(Collection entries)

# Valine Biosynthesis (PW415960)

Organism: Escherichia coli DH1
Category: Metabolic
Propagated by homology from PW000812

## Summary
The pathway of valine biosynthesis starts with pyruvic acid interacting with a hydrogen ion through a acetolactate synthase / acetohydroxybutanoate synthase or a acetohydroxybutanoate synthase / acetolactate synthase resulting in the release of carbon dioxide and (S)-2-acetolactate. The latter compound then interacts with a hydrogen ion through an NADPH driven acetohydroxy acid isomeroreductase resulting in the release of a NADP and an (R) 2,3-dihydroxy-3-methylvalerate. The latter compound is then dehydrated by a dihydroxy acid dehydratase resulting in the release of water and isovaleric acid. Isovaleric acid interacts with an L-glutamic acid through a Valine Transaminase resulting in a oxoglutaric acid and an L-valine. L-valine is then transported into the periplasmic space through a L-valine efflux transporter.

[Goal of the exercise]
The task here is to output the line with "Propagated by homology from PW000812" and all lines after it to the end of the records above, exactly and only those.

[Output]
Propagated by homology from PW000812

## Summary
The pathway of valine biosynthesis starts with pyruvic acid interacting with a hydrogen ion through a acetolactate synthase / acetohydroxybutanoate synthase or a acetohydroxybutanoate synthase / acetolactate synthase resulting in the release of carbon dioxide and (S)-2-acetolactate. The latter compound then interacts with a hydrogen ion through an NADPH driven acetohydroxy acid isomeroreductase resulting in the release of a NADP and an (R) 2,3-dihydroxy-3-methylvalerate. The latter compound is then dehydrated by a dihydroxy acid dehydratase resulting in the release of water and isovaleric acid. Isovaleric acid interacts with an L-glutamic acid through a Valine Transaminase resulting in a oxoglutaric acid and an L-valine. L-valine is then transported into the periplasmic space through a L-valine efflux transporter.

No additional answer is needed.